Task inputs below:
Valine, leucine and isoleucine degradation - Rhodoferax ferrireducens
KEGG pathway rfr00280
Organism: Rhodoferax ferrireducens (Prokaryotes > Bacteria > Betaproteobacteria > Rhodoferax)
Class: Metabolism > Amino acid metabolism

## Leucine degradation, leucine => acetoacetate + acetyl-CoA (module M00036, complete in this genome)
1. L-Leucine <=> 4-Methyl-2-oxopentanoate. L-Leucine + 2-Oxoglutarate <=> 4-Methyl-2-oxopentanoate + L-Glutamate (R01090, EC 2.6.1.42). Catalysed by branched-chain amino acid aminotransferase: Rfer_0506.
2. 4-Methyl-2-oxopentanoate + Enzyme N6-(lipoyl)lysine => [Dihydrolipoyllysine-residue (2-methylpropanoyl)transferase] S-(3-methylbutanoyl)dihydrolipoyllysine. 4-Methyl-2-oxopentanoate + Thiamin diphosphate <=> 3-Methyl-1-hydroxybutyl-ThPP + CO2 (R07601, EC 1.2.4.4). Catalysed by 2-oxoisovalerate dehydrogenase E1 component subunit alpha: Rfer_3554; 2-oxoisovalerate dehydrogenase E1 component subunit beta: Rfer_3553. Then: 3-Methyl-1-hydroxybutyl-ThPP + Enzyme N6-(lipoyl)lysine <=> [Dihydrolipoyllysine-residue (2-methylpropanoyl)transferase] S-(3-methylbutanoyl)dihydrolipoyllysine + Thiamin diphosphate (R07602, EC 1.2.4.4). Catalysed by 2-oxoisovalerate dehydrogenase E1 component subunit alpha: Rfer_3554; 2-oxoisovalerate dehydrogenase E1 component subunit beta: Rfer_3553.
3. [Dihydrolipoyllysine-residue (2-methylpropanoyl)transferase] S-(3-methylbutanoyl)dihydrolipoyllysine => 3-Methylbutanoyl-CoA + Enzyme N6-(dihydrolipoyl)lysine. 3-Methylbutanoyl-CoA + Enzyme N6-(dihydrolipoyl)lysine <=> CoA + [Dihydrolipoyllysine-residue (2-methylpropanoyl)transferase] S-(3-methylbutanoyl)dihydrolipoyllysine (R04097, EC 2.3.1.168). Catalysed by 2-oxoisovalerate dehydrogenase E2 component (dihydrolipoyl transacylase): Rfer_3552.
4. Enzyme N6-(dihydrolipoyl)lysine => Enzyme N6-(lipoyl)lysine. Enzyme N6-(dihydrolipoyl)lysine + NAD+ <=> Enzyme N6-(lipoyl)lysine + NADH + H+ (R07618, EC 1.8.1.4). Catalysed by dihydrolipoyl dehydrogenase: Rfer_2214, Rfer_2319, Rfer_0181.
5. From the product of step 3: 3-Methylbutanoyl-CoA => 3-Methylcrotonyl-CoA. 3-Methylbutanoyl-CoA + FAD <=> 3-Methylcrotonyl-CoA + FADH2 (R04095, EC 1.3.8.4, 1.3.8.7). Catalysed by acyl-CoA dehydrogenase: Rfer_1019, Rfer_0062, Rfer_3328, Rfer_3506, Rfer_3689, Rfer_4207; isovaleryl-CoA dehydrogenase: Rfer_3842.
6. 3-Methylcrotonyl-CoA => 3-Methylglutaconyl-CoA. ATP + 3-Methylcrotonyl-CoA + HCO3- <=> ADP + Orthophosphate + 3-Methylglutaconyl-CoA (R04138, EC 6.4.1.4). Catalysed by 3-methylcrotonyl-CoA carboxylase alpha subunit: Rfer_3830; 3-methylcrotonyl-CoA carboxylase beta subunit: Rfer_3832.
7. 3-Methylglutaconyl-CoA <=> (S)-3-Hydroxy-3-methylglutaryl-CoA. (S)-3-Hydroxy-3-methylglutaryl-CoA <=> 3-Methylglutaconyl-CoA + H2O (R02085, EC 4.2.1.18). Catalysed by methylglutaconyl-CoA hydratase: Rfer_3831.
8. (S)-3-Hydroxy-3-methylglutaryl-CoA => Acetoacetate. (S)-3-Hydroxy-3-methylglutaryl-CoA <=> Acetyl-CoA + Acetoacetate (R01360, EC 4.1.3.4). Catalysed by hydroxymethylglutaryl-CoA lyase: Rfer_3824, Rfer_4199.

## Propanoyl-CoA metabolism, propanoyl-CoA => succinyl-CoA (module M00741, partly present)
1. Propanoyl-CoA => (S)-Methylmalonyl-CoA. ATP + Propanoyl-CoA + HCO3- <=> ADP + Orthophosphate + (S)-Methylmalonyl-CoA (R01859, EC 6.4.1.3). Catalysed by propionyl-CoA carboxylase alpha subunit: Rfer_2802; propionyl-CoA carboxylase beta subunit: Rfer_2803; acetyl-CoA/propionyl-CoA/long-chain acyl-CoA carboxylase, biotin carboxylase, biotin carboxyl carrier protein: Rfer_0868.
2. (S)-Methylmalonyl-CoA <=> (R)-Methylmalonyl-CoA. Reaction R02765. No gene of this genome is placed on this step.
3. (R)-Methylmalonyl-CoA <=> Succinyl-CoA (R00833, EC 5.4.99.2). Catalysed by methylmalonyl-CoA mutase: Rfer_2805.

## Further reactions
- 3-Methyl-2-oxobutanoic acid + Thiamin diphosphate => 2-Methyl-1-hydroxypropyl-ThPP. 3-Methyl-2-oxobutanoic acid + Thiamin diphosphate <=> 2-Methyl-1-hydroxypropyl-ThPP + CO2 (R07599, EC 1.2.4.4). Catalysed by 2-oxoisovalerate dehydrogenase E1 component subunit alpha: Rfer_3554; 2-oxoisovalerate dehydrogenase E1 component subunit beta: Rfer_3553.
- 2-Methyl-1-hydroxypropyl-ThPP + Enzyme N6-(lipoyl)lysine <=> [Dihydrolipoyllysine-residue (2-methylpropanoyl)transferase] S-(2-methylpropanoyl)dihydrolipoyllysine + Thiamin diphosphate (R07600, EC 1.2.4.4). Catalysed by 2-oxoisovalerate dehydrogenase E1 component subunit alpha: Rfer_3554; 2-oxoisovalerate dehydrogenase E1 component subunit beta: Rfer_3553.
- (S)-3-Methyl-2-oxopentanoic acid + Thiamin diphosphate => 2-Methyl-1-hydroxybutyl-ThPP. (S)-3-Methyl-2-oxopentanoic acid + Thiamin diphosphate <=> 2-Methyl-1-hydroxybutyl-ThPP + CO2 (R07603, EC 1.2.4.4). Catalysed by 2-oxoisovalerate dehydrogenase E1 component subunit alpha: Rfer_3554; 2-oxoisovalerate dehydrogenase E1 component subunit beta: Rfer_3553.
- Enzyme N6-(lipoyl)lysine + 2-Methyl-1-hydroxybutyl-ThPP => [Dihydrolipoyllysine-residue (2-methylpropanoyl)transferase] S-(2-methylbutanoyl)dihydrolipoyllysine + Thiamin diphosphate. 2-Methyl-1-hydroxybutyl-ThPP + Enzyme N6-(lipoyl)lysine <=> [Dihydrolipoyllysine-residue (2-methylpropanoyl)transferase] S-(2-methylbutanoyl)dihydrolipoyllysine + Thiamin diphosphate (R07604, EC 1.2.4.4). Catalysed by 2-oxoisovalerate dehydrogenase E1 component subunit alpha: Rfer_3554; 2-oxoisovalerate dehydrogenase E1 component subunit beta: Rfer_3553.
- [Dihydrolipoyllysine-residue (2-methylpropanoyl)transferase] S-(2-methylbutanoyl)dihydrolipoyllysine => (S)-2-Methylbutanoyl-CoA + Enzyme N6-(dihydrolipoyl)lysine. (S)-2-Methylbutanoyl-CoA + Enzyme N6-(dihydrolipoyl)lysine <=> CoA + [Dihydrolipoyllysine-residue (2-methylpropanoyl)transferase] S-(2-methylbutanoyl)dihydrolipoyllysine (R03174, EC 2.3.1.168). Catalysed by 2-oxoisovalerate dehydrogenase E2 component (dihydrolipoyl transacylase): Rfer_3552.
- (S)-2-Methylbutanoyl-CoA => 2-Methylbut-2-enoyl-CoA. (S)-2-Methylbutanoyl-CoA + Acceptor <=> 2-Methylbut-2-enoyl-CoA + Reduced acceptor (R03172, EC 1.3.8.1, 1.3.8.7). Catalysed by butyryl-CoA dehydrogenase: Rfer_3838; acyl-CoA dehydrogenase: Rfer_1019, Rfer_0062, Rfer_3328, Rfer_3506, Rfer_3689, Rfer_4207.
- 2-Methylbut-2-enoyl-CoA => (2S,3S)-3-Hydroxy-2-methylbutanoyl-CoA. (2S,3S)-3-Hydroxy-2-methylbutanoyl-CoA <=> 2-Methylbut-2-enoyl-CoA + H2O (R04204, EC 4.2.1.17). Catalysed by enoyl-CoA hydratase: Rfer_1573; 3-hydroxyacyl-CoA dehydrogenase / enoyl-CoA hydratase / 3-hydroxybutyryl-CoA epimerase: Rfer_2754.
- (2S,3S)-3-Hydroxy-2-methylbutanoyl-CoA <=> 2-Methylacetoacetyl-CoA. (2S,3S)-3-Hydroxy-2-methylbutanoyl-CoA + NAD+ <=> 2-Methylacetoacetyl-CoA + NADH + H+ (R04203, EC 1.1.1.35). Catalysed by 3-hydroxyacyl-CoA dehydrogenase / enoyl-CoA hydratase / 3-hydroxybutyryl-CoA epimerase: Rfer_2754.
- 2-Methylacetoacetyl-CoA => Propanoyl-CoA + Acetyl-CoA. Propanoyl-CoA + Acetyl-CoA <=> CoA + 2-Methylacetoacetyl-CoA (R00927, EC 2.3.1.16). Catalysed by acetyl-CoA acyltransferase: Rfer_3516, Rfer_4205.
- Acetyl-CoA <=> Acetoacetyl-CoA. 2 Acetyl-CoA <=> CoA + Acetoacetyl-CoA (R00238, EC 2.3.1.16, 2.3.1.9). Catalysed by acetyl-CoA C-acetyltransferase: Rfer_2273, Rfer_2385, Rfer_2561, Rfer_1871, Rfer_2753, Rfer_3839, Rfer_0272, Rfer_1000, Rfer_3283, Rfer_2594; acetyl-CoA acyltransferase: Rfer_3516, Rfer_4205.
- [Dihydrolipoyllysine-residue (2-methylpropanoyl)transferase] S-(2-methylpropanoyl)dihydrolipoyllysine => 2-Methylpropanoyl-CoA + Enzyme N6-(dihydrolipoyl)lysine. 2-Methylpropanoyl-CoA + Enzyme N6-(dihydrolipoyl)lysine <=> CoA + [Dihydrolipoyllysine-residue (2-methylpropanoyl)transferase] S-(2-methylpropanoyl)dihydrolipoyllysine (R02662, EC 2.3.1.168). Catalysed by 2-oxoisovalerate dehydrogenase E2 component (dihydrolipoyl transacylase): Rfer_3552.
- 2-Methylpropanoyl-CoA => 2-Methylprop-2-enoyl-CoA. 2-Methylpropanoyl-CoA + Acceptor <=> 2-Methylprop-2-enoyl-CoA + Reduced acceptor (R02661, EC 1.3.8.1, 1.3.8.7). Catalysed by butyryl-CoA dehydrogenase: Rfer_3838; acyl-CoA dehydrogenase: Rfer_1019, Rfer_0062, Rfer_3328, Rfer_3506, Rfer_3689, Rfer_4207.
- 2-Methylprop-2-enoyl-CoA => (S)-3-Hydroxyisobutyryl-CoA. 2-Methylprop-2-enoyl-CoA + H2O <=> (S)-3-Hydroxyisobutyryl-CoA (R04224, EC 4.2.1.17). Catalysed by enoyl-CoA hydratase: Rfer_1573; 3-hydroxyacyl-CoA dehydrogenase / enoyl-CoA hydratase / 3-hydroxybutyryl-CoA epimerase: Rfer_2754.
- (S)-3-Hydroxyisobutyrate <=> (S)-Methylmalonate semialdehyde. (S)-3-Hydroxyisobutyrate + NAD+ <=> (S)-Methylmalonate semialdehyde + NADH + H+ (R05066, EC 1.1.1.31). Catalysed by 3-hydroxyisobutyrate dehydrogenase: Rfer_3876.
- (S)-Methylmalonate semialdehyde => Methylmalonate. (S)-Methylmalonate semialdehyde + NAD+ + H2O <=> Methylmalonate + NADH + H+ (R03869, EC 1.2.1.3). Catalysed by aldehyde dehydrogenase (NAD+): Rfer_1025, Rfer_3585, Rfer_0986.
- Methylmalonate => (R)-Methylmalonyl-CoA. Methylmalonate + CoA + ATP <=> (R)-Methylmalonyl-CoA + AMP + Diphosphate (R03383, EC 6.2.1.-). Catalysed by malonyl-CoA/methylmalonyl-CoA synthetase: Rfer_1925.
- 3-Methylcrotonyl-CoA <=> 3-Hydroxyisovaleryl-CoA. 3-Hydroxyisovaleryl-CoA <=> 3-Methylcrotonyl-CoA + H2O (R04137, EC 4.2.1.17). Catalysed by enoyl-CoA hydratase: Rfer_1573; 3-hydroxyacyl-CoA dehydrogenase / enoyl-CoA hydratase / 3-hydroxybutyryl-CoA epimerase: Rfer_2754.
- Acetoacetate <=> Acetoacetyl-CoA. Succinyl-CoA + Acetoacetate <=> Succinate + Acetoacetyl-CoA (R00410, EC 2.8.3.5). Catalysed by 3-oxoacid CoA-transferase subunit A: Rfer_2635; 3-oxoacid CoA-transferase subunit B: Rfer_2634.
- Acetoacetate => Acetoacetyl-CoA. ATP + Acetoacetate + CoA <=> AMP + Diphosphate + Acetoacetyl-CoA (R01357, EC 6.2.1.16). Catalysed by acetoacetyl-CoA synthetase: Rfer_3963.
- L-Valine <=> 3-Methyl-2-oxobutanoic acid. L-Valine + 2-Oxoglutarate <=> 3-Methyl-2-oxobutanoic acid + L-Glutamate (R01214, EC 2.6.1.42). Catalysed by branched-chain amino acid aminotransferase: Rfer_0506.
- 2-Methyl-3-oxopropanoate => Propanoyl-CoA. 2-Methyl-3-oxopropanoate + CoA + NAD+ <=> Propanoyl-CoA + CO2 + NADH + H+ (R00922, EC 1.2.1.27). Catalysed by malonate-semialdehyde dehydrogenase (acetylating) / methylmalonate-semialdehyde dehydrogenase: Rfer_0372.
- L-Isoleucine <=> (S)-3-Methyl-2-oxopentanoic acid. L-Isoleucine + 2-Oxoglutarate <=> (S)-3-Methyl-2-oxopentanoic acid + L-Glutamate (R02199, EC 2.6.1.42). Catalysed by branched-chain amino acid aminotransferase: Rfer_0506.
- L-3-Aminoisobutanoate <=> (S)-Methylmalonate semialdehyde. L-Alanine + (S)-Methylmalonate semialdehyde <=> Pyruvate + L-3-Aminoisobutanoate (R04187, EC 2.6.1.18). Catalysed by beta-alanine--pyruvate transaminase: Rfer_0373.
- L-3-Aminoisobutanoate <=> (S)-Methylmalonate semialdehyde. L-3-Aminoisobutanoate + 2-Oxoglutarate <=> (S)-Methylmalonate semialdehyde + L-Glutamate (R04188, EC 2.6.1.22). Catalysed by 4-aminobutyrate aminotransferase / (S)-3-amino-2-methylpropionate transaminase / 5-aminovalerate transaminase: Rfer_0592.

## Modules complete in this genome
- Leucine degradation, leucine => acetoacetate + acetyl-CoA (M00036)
End of Task inputs.
§ Task description
Look for the string "Valine" in the entries above. Copy every line that has it.

§ Output
Valine, leucine and isoleucine degradation - Rhodoferax ferrireducens
- L-Valine <=> 3-Methyl-2-oxobutanoic acid. L-Valine + 2-Oxoglutarate <=> 3-Methyl-2-oxobutanoic acid + L-Glutamate (R01214, EC 2.6.1.42). Catalysed by branched-chain amino acid aminotransferase: Rfer_0506.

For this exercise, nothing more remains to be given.